Investigating evapotranspiration calculations within conceptual hydrological models: an intercomparison among models. 

Abstract

Hydrological models, ranging from conceptual frameworks to complex physical representations, play a pivotal role in diverse applications including climate change projections and characterising floods and droughts. One crucial aspect of these models is the incorporation of vegetation dynamics, often achieved through links to evapotranspiration and interception. Our study will delve into the critical role of evapotranspiration in the terrestrial water cycle, and how this intricate relationship is simplified across various hydrological models. Despite the versatility of hydrological models, a common limitation is the static representation of vegetation over time. This limitation becomes particularly significant under climate change, where the consequences of altered vegetation behaviour might not be accurately reflected in the model results. Our research will address this gap by exploring numerous evapotranspiration equations utilised by conceptual rainfall-runoff models, by employing a novel rainfall-runoff model comparison toolbox (MARRMoT), and integrating flux tower measurements into the calibration processes. By examining how different evapotranspiration equations are utilised across the models and integrating flux tower measurements into the hydrological modelling processes, we seek to improve the models' adaptability to changing environmental conditions.

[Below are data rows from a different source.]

Organism: Camelina sativa
Source: PlantRegMap
Method: promoter motif matches that lie in conserved elements or pass the FunTFBS conservation filter

Targets with a functional binding site (FunTFBS) (1338):
BUB3.1, Csa00430s060, Csa00430s110, Csa00532s190, Csa00532s200, Csa00532s280, Csa00578s050, Csa00668s020, Csa01g001950, Csa01g003380, Csa01g005140, Csa01g007820, Csa01g009220, Csa01g009230, Csa01g009270, Csa01g010490, Csa01g011070, Csa01g011080, Csa01g011260, Csa01g011270, Csa01g012640, Csa01g012650, Csa01g012980, Csa01g015420, Csa01g015430,
Csa01g016580, Csa01g016600, Csa01g017410, Csa01g017520, Csa01g017610, Csa01g017750, Csa01g018190, Csa01g018250, Csa01g018680, Csa01g019730, Csa01g020210, Csa01g020260, Csa01g020740, Csa01g021190, Csa01g022710, Csa01g022720, Csa01g022740, Csa01g022810, Csa01g023790, Csa01g025090, Csa01g025630, Csa01g029600, Csa01g030000, Csa01g030480, Csa01g030740,
Csa01g031180, Csa01g031320, Csa01g031980, Csa01g032600, Csa01g034880, Csa01g035100, Csa01g036210, Csa01g038360, Csa01g038370, Csa01g039670, Csa01g039680, Csa01g039770, Csa01g039810, Csa01g041430, Csa01g041570, Csa01g041580, Csa01g041830, Csa01g043980, Csa01g044170, Csa01g044180, Csa02g001520, Csa02g001610, Csa02g002240, Csa02g004920, Csa02g005080,
Csa02g006260, Csa02g007970, Csa02g011030, Csa02g011170, Csa02g015770, Csa02g016090, Csa02g019940, Csa02g020310, Csa02g020400, Csa02g029640, Csa02g032140, Csa02g033690, Csa02g035130, Csa02g035200, Csa02g037670, Csa02g037680, Csa02g037960, Csa02g037970, Csa02g041670, Csa02g042880, Csa02g042890, Csa02g043080, Csa02g043360, Csa02g043420, Csa02g045060,
Csa02g045330, Csa02g045340, Csa02g046510, Csa02g049260, Csa02g049630, Csa02g049760, Csa02g049810, Csa02g051740, Csa02g051990, Csa02g055300, Csa02g057240, Csa02g057580, Csa02g058190, Csa02g058200, Csa02g058760, Csa02g059070, Csa02g059120, Csa02g064840, Csa02g065470, Csa02g065480, Csa02g065730, Csa02g065740, Csa02g065770, Csa02g066980, Csa02g067570,
Csa02g068360, Csa02g069760, Csa02g069970, Csa02g069980, Csa02g071540, Csa02g071550, Csa02g073520, Csa02g073570, Csa02g073580, Csa02g073590, Csa02g073750, Csa02g073870, Csa02g073940, Csa02g073950, Csa02g074510, Csa02g074790, Csa02g074920, Csa02g075940, Csa02g076190, Csa02g076690, Csa02g076700, Csa03g001610, Csa03g002760, Csa03g004150, Csa03g005080,
Csa03g006480, Csa03g009860, Csa03g011320, Csa03g011830, Csa03g011840, Csa03g013130, Csa03g013500, Csa03g014090, Csa03g014600, Csa03g015120, Csa03g015930, Csa03g016340, Csa03g017420, Csa03g017590, Csa03g018940, Csa03g018950, Csa03g019080, Csa03g020460, Csa03g020470, Csa03g020880, Csa03g022070, Csa03g022700, Csa03g022790, Csa03g022860, Csa03g023030,
# Protein modification > phosphorylation > CMGC protein kinase superfamily > CDK protein kinase families > protein kinase (CDKC)

Organism: Citrus clementina
Source: MapMan bin assignment (PLAZA 5.0)

Genes assigned to this bin (1):
- LOC18037002 (cyclin-dependent kinase C-1)

Identifier: 18.4.3.1.3
Parent terms: is a Protein modification > phosphorylation > CMGC protein kinase superfamily > CDK protein kinase families
Photosynthesis > photophosphorylation > chlororespiration > NADH dehydrogenase-like (NDH) complex > assembly and maintenance > assembly factor (CRR1)
Oryza sativa ssp. japonica, MapMan bin assignment (PLAZA 5.0)

Identifier: 1.1.8.1.6.3
Parent terms: is a Photosynthesis > photophosphorylation > chlororespiration > NADH dehydrogenase-like (NDH) complex > assembly and maintenance

Genes assigned to this bin (2):
- LOC4331417 (dihydrodipicolinate reductase-like protein CRR1, chloroplastic)
- Os03g0117000
Genes
- EIF4E (122889362): eukaryotic translation initiation factor 4E [K03259]
- MAPK10 (122889452): mitogen-activated protein kinase 10 isoform X1 [K04440; EC 2.7.11.24]
- IKBKB (122889856): inhibitor of nuclear factor kappa-B kinase subunit beta isoform X1 [K07209; EC 2.7.11.10]
- EIF4EBP1 (122889886): eukaryotic translation initiation factor 4E-binding protein 1 [K07205]
- PPP1R3B (122889951): protein phosphatase 1 regulatory subunit 3B [K07189]
- PPARGC1A (122890143): peroxisome proliferator-activated receptor gamma coactivator 1-alpha isoform X1 [K07202]
- GYS2 (122891238): glycogen [starch] synthase, liver [K00693; EC 2.4.1.11]
- PRKAG1 (122891254): 5'-AMP-activated protein kinase subunit gamma-1 isoform X1 [K07200]
- SOCS2 (122891437): suppressor of cytokine signaling 2 isoform X1 [K04695]
- 122891509: calmodulin-like [K02183]
- CALML3 (122891793): calmodulin-like protein 3 [K02183]
- HK3 (122892422): hexokinase-3 [K00844; EC 2.7.1.1]
- KRAS (122892446): GTPase KRas isoform X1 [K07827]
- MAP2K1 (122892965): dual specificity mitogen-activated protein kinase kinase 1 [K04368; EC 2.7.12.2]
- SOCS4 (122893081): suppressor of cytokine signaling 4 [K04697]
- SHC4 (122893234): SHC-transforming protein 4 isoform X1 [K17449]
- PPP1R3E (122893678): protein phosphatase 1 regulatory subunit 3E [K07189]
- CALML4 (122893865): calmodulin-like protein 4 [K02183]
- PYGL (122894114): glycogen phosphorylase, liver form isoform X1 [K00688; EC 2.4.1.1]
- AKT1 (122894172): RAC-alpha serine/threonine-protein kinase [K04456; EC 2.7.11.1]
- PCK2 (122894205): phosphoenolpyruvate carboxykinase [GTP], mitochondrial isoform X1 [K01596; EC 4.1.1.32]
- SOS2 (122894274): son of sevenless homolog 2 isoform X1 [K03099]
- CALM1 (122894399): calmodulin-1 [K02183]
- PRKAA1 (122894750): 5'-AMP-activated protein kinase catalytic subunit alpha-1 isoform X1 [K07198; EC 2.7.11.31]
- PHKG2 (122895321): phosphorylase b kinase gamma catalytic chain, liver/testis isoform [K00871; EC 2.7.11.19]
- MAPK3 (122895342): mitogen-activated protein kinase 3 [K04371; EC 2.7.11.24]
- SOCS1 (122895378): suppressor of cytokine signaling 1 [K04694]
- PRKAR1B (122895511): cAMP-dependent protein kinase type I-beta regulatory subunit [K04739]
- SH2B2 (122895733): SH2B adapter protein 2 isoform X1 [K07193]
- PDPK1 (122895932): 3-phosphoinositide-dependent protein kinase 1 [K06276; EC 2.7.11.1]
- 122896052: insulin receptor substrate 3 [K17445]
- TSC2 (122896129): tuberin isoform X1 [K07207]
- PHKG1 (122896190): phosphorylase b kinase gamma catalytic chain, skeletal muscle/heart isoform [K00871; EC 2.7.11.19]
- ELK1 (122896725): ETS domain-containing protein Elk-1 isoform X1 [K04375]
- PPP1R3F (122897033): protein phosphatase 1 regulatory subunit 3F isoform X1 [K17453]
- IRS4 (122897407): insulin receptor substrate 4 [K17446]
- PHKA2 (122897535): phosphorylase b kinase regulatory subunit alpha, liver isoform isoform X1 [K07190]
- ARAF (122897579): serine/threonine-protein kinase A-Raf isoform X1 [K08845; EC 2.7.11.1]
- PHKA1 (122897658): phosphorylase b kinase regulatory subunit alpha, skeletal muscle isoform isoform X1 [K07190]
- 122897992: eukaryotic translation initiation factor 4E-like [K03259]
- CALML6 (122898670): calmodulin-like protein 6 [K02183]
- 122899136: LOW QUALITY PROTEIN: GTPase NRas-like [K07828]
- PRKCZ (122899350): protein kinase C zeta type isoform X1 [K18952; EC 2.7.11.13]
- PIK3CD (122899425): phosphatidylinositol 4,5-bisphosphate 3-kinase catalytic subunit delta isoform isoform X1 [K00922; EC 2.7.1.153]
- MTOR (122899446): serine/threonine-protein kinase mTOR [K07203; EC 2.7.11.1]
- PTPRF (122899864): receptor-type tyrosine-protein phosphatase F isoform X1 [K05695; EC 3.1.3.48]
- PIK3R3 (122899916): phosphatidylinositol 3-kinase regulatory subunit gamma [K02649]
- MKNK1 (122899928): MAP kinase-interacting serine/threonine-protein kinase 1 isoform X1 [K04372; EC 2.7.11.1]
- PRKAA2 (122900018): 5'-AMP-activated protein kinase catalytic subunit alpha-2 isoform X1 [K07198; EC 2.7.11.31]
- PRKACB (122900129): cAMP-dependent protein kinase catalytic subunit beta isoform X1 [K04345; EC 2.7.11.11]
- NRAS (122900359): GTPase NRas [K07828]
- PRKAB2 (122900404): 5'-AMP-activated protein kinase subunit beta-2 isoform X1 [K07199]
- HKDC1 (122900744): hexokinase HKDC1 [K00844; EC 2.7.1.1]
- HK1 (122900745): hexokinase-1 [K00844; EC 2.7.1.1]
- MAPK8 (122900866): mitogen-activated protein kinase 8 isoform X1 [K04440; EC 2.7.11.24]
- PPP1R3C (122900922): protein phosphatase 1 regulatory subunit 3C isoform X1 [K07189]
- SORBS1 (122900951): sorbin and SH3 domain-containing protein 1 isoform X1 [K06086]
- INPP5A (122901232): inositol polyphosphate-5-phosphatase A isoform X1 [K01106; EC 3.1.3.56]
- PRKAG3 (122901740): 5'-AMP-activated protein kinase subunit gamma-3 [K07200]
- EIF4E1B (122901791): eukaryotic translation initiation factor 4E type 1B [K03259]
- G6PC2 (122901830): glucose-6-phosphatase 2 [K01084; EC 3.1.3.9]
- IRS1 (122902369): insulin receptor substrate 1 [K16172]
- EIF4E2 (122902422): eukaryotic translation initiation factor 4E type 2 isoform X1 [K03259]
- CRKL (122903191): crk-like protein [K04438]
- MAPK1 (122903200): mitogen-activated protein kinase 1 [K04371; EC 2.7.11.24]
- ACACB (122903326): acetyl-CoA carboxylase 2 [K01946; EC 6.4.1.2, 6.3.4.14, 2.1.3.15]
- PRKAB1 (122903371): 5'-AMP-activated protein kinase subunit beta-1 [K07199]
- PPP1CC (122903431): serine/threonine-protein phosphatase PP1-gamma catalytic subunit [K06269; EC 3.1.3.16]
- PPP1R3A (122904101): protein phosphatase 1 regulatory subunit 3A [K07189]
- PRKAR2B (122904707): cAMP-dependent protein kinase type II-beta regulatory subunit [K04739]
- BRAF (122905138): serine/threonine-protein kinase B-raf isoform X1 [K04365; EC 2.7.11.1]
- PRKAG2 (122905216): 5'-AMP-activated protein kinase subunit gamma-2 isoform X1 [K07200]
- RHEB (122905217): GTP-binding protein Rheb [K07208]
- GCK (122905382): hexokinase-4 [K12407; EC 2.7.1.2]
- FASN (122905866): fatty acid synthase [K00665; EC 2.3.1.85]
- RPTOR (122905906): regulatory-associated protein of mTOR [K07204]
- SOCS3 (122905934): suppressor of cytokine signaling 3 [K04696]
- EXOC7 (122905963): exocyst complex component 7 isoform X1 [K07195]
- GRB2 (122905991): growth factor receptor-bound protein 2 [K04364]
- PRKAR1A (122906050): cAMP-dependent protein kinase type I-alpha regulatory subunit isoform X1 [K04739]
- G6PC3 (122906150): glucose-6-phosphatase 3 isoform X1 [K01084; EC 3.1.3.9]
- G6PC1 (122906169): glucose-6-phosphatase catalytic subunit 1 [K01084; EC 3.1.3.9]
- CRK (122906356): adapter molecule crk isoform X1 [K04438]
- FLOT2 (122906396): flotillin-2 isoform X1 [K07192]
- ACACA (122906479): acetyl-CoA carboxylase 1 isoform X1 [K11262; EC 6.4.1.2, 6.3.4.14, 2.1.3.15]
- RPS6KB1 (122906505): ribosomal protein S6 kinase beta-1 isoform X1 [K04688; EC 2.7.11.1]
- SLC2A4 (122906692): solute carrier family 2, facilitated glucose transporter member 4 [K07191]
- SREBF1 (122906856): sterol regulatory element-binding protein 1 isoform X1 [K07197]
- FOXO1 (122907042): forkhead box protein O1 [K07201]
- IRS2 (122907240): insulin receptor substrate 2 [K07187]
- 122907697: eukaryotic translation initiation factor 4E type 2-like [K03259]
- CBLB (122908475): E3 ubiquitin-protein ligase CBL-B isoform X1 [K22517; EC 2.3.2.27]
- GSK3B (122908538): glycogen synthase kinase-3 beta isoform X1 [K03083; EC 2.7.11.26]
- PRKCI (122908688): protein kinase C iota type isoform X1 [K06069; EC 2.7.11.13]
- PIK3CA (122908712): phosphatidylinositol 4,5-bisphosphate 3-kinase catalytic subunit alpha isoform [K00922; EC 2.7.1.153]
- PIK3CB (122908899): phosphatidylinositol 4,5-bisphosphate 3-kinase catalytic subunit beta isoform [K00922; EC 2.7.1.153]
- RAF1 (122909192): RAF proto-oncogene serine/threonine-protein kinase isoform X1 [K04366; EC 2.7.11.1]
- PRKAR2A (122909447): cAMP-dependent protein kinase type II-alpha regulatory subunit [K04739]
- PIK3R2 (122909588): phosphatidylinositol 3-kinase regulatory subunit beta [K02649]
- PRKACA (122909651): cAMP-dependent protein kinase catalytic subunit alpha [K04345; EC 2.7.11.11]
- INSR (122909778): insulin receptor isoform X1 [K04527; EC 2.7.10.1]
- TRIP10 (122909814): cdc42-interacting protein 4 isoform X1 [K07196]
- MAP2K2 (122909871): dual specificity mitogen-activated protein kinase kinase 2 [K04369; EC 2.7.12.2]
- SHC2 (122909991): SHC-transforming protein 2 isoform X1 [K17447]
- PHKB (122911475): phosphorylase b kinase regulatory subunit beta isoform X1 [K07190]
- GYS1 (122911840): glycogen [starch] synthase, muscle isoform X1 [K00693; EC 2.4.1.11]
- CALM3 (122911918): calmodulin-3 [K02183]
- AKT2 (122912036): RAC-beta serine/threonine-protein kinase isoform X1 [K04456; EC 2.7.11.1]
- FLOT1 (122912061): flotillin-1 isoform X1 [K07192]
- LIPE (122912071): hormone-sensitive lipase isoform X1 [K07188; EC 3.1.1.79]
- CBL (122912363): E3 ubiquitin-protein ligase CBL isoform X1 [K04707; EC 2.3.2.27]
- INPPL1 (122912620): phosphatidylinositol 3,4,5-trisphosphate 5-phosphatase 2 isoform X1 [K15909; EC 3.1.3.86]
- PDE3B (122912745): cGMP-inhibited 3',5'-cyclic phosphodiesterase B [K13296; EC 3.1.4.17]
- BAD (122913061): bcl2-associated agonist of cell death [K02158]
- PYGM (122913072): glycogen phosphorylase, muscle form [K00688; EC 2.4.1.1]
- PPP1CA (122913185): serine/threonine-protein phosphatase PP1-alpha catalytic subunit [K06269; EC 3.1.3.16]
- RPS6KB2 (122913186): ribosomal protein S6 kinase beta-2 isoform X1 [K04688; EC 2.7.11.1]
- HRAS (122913220): GTPase HRas isoform X1 [K02833]
- INS (122914590): insulin [K04526]
- HK2 (122915030): hexokinase-2 [K00844; EC 2.7.1.1]
- SOS1 (122915138): son of sevenless homolog 1 isoform X1 [K03099]
- PPP1CB (122915195): serine/threonine-protein phosphatase PP1-beta catalytic subunit [K06269; EC 3.1.3.16]
- MAPK9 (122915651): mitogen-activated protein kinase 9 isoform X1 [K04440; EC 2.7.11.24]
- PPP1R3D (122915922): protein phosphatase 1 regulatory subunit 3D [K07189]
- PCK1 (122915943): phosphoenolpyruvate carboxykinase, cytosolic [GTP] [K01596; EC 4.1.1.32]
- PTPN1 (122915978): tyrosine-protein phosphatase non-receptor type 1 isoform X1 [K05696; EC 3.1.3.48]
- RHOQ (122916364): rho-related GTP-binding protein RhoQ isoform X1 [K07194]
- CALM2 (122916371): calmodulin-2 [K02183]
- PYGB (122916432): glycogen phosphorylase, brain form [K00688; EC 2.4.1.1]
- FBP2 (122916957): fructose-1,6-bisphosphatase isozyme 2 [K03841; EC 3.1.3.11]
- TSC1 (122917138): hamartin [K07206]
- RAPGEF1 (122917147): rap guanine nucleotide exchange factor 1 isoform X1 [K06277]
- RPS6 (122917575): 40S ribosomal protein S6 [K02991]
- FBP1 (122917635): fructose-1,6-bisphosphatase 1 [K03841; EC 3.1.3.11]
- SHC3 (122917799): SHC-transforming protein 3 [K17448]
- PKLR (122918258): pyruvate kinase PKLR isoform X1 [K12406; EC 2.7.1.40]
- AKT3 (122918524): RAC-gamma serine/threonine-protein kinase isoform X1 [K04456; EC 2.7.11.1]
- PIK3R1 (122918946): phosphatidylinositol 3-kinase regulatory subunit alpha isoform X1 [K02649]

We will do this by interchanging the numerous evapotranspiration equations, whilst keeping all other aspects of the hydrological model constant to explore potential benefits and differences among methods. Further, we will include in-situ measurements by calibrating the model outputted actual-evapotranspiration to flux tower evapotranspiration data, as well as the traditionally calibrated streamflow data. This research contributes to advancing the accuracy of hydrological predictions and improving the reliability of models in forecasting catchment responses to future climatic shifts.